Extracted records
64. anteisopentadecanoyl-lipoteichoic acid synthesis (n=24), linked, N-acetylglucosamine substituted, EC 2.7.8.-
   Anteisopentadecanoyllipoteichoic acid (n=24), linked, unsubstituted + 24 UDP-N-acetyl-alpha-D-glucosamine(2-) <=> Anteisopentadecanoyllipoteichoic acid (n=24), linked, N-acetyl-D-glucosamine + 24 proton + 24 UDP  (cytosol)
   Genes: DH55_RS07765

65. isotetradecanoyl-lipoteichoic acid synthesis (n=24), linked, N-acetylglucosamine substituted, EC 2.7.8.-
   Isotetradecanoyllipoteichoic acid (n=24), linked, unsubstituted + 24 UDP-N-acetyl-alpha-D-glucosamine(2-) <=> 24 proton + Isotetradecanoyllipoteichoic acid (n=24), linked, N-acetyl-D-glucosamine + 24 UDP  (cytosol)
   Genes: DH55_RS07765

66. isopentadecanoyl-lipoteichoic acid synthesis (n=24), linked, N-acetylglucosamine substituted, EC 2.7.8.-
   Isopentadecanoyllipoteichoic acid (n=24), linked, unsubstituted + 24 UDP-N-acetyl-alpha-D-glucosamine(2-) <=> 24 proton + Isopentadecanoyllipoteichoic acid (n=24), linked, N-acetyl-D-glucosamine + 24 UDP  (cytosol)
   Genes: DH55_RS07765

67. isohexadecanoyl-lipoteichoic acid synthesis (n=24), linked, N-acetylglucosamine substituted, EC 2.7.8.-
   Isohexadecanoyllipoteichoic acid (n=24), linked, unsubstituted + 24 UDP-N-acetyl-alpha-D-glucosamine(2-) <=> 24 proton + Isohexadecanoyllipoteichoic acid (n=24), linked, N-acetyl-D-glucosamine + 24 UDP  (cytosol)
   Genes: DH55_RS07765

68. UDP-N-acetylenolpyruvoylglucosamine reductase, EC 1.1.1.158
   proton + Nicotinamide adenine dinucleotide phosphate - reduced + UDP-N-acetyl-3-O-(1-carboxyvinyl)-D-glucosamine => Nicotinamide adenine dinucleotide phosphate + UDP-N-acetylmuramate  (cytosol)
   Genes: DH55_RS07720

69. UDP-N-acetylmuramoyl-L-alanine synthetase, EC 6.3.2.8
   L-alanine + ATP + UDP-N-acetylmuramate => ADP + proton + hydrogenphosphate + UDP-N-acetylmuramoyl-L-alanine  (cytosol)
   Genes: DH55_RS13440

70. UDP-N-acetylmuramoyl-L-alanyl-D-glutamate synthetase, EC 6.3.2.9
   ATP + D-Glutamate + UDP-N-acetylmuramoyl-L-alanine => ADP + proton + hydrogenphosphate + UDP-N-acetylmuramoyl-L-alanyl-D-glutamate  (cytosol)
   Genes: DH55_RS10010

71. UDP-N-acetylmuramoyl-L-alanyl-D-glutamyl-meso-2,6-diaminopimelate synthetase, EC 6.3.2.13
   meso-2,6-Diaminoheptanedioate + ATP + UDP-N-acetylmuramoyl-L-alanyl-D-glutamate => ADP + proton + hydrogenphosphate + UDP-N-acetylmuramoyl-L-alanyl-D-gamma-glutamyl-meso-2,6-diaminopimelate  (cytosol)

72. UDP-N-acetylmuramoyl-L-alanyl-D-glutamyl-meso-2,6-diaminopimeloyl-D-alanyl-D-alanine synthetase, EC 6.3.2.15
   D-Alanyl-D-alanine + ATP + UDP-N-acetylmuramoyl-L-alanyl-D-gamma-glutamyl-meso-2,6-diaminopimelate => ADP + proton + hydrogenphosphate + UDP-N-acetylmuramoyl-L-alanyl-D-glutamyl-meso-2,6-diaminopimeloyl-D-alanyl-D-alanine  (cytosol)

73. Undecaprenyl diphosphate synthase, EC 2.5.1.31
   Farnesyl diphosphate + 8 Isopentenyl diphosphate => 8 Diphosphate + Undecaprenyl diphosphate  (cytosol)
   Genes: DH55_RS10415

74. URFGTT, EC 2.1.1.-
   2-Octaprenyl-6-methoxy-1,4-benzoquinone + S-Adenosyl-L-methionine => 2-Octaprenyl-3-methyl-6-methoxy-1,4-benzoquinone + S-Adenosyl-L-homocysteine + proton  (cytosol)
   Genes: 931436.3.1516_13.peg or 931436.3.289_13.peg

**PROBLEM STATEMENT**. Reproduce all entries. Keep them exact.

**EXERCISE OUTPUT**.
64. anteisopentadecanoyl-lipoteichoic acid synthesis (n=24), linked, N-acetylglucosamine substituted, EC 2.7.8.-
   Anteisopentadecanoyllipoteichoic acid (n=24), linked, unsubstituted + 24 UDP-N-acetyl-alpha-D-glucosamine(2-) <=> Anteisopentadecanoyllipoteichoic acid (n=24), linked, N-acetyl-D-glucosamine + 24 proton + 24 UDP  (cytosol)
   Genes: DH55_RS07765

65. isotetradecanoyl-lipoteichoic acid synthesis (n=24), linked, N-acetylglucosamine substituted, EC 2.7.8.-
   Isotetradecanoyllipoteichoic acid (n=24), linked, unsubstituted + 24 UDP-N-acetyl-alpha-D-glucosamine(2-) <=> 24 proton + Isotetradecanoyllipoteichoic acid (n=24), linked, N-acetyl-D-glucosamine + 24 UDP  (cytosol)
   Genes: DH55_RS07765

66. isopentadecanoyl-lipoteichoic acid synthesis (n=24), linked, N-acetylglucosamine substituted, EC 2.7.8.-
   Isopentadecanoyllipoteichoic acid (n=24), linked, unsubstituted + 24 UDP-N-acetyl-alpha-D-glucosamine(2-) <=> 24 proton + Isopentadecanoyllipoteichoic acid (n=24), linked, N-acetyl-D-glucosamine + 24 UDP  (cytosol)
   Genes: DH55_RS07765

67. isohexadecanoyl-lipoteichoic acid synthesis (n=24), linked, N-acetylglucosamine substituted, EC 2.7.8.-
   Isohexadecanoyllipoteichoic acid (n=24), linked, unsubstituted + 24 UDP-N-acetyl-alpha-D-glucosamine(2-) <=> 24 proton + Isohexadecanoyllipoteichoic acid (n=24), linked, N-acetyl-D-glucosamine + 24 UDP  (cytosol)
   Genes: DH55_RS07765

68. UDP-N-acetylenolpyruvoylglucosamine reductase, EC 1.1.1.158
   proton + Nicotinamide adenine dinucleotide phosphate - reduced + UDP-N-acetyl-3-O-(1-carboxyvinyl)-D-glucosamine => Nicotinamide adenine dinucleotide phosphate + UDP-N-acetylmuramate  (cytosol)
   Genes: DH55_RS07720

69. UDP-N-acetylmuramoyl-L-alanine synthetase, EC 6.3.2.8
   L-alanine + ATP + UDP-N-acetylmuramate => ADP + proton + hydrogenphosphate + UDP-N-acetylmuramoyl-L-alanine  (cytosol)
   Genes: DH55_RS13440

70. UDP-N-acetylmuramoyl-L-alanyl-D-glutamate synthetase, EC 6.3.2.9
   ATP + D-Glutamate + UDP-N-acetylmuramoyl-L-alanine => ADP + proton + hydrogenphosphate + UDP-N-acetylmuramoyl-L-alanyl-D-glutamate  (cytosol)
   Genes: DH55_RS10010

71. UDP-N-acetylmuramoyl-L-alanyl-D-glutamyl-meso-2,6-diaminopimelate synthetase, EC 6.3.2.13
   meso-2,6-Diaminoheptanedioate + ATP + UDP-N-acetylmuramoyl-L-alanyl-D-glutamate => ADP + proton + hydrogenphosphate + UDP-N-acetylmuramoyl-L-alanyl-D-gamma-glutamyl-meso-2,6-diaminopimelate  (cytosol)

72. UDP-N-acetylmuramoyl-L-alanyl-D-glutamyl-meso-2,6-diaminopimeloyl-D-alanyl-D-alanine synthetase, EC 6.3.2.15
   D-Alanyl-D-alanine + ATP + UDP-N-acetylmuramoyl-L-alanyl-D-gamma-glutamyl-meso-2,6-diaminopimelate => ADP + proton + hydrogenphosphate + UDP-N-acetylmuramoyl-L-alanyl-D-glutamyl-meso-2,6-diaminopimeloyl-D-alanyl-D-alanine  (cytosol)

73. Undecaprenyl diphosphate synthase, EC 2.5.1.31
   Farnesyl diphosphate + 8 Isopentenyl diphosphate => 8 Diphosphate + Undecaprenyl diphosphate  (cytosol)
   Genes: DH55_RS10415

74. URFGTT, EC 2.1.1.-
   2-Octaprenyl-6-methoxy-1,4-benzoquinone + S-Adenosyl-L-methionine => 2-Octaprenyl-3-methyl-6-methoxy-1,4-benzoquinone + S-Adenosyl-L-homocysteine + proton  (cytosol)
   Genes: 931436.3.1516_13.peg or 931436.3.289_13.peg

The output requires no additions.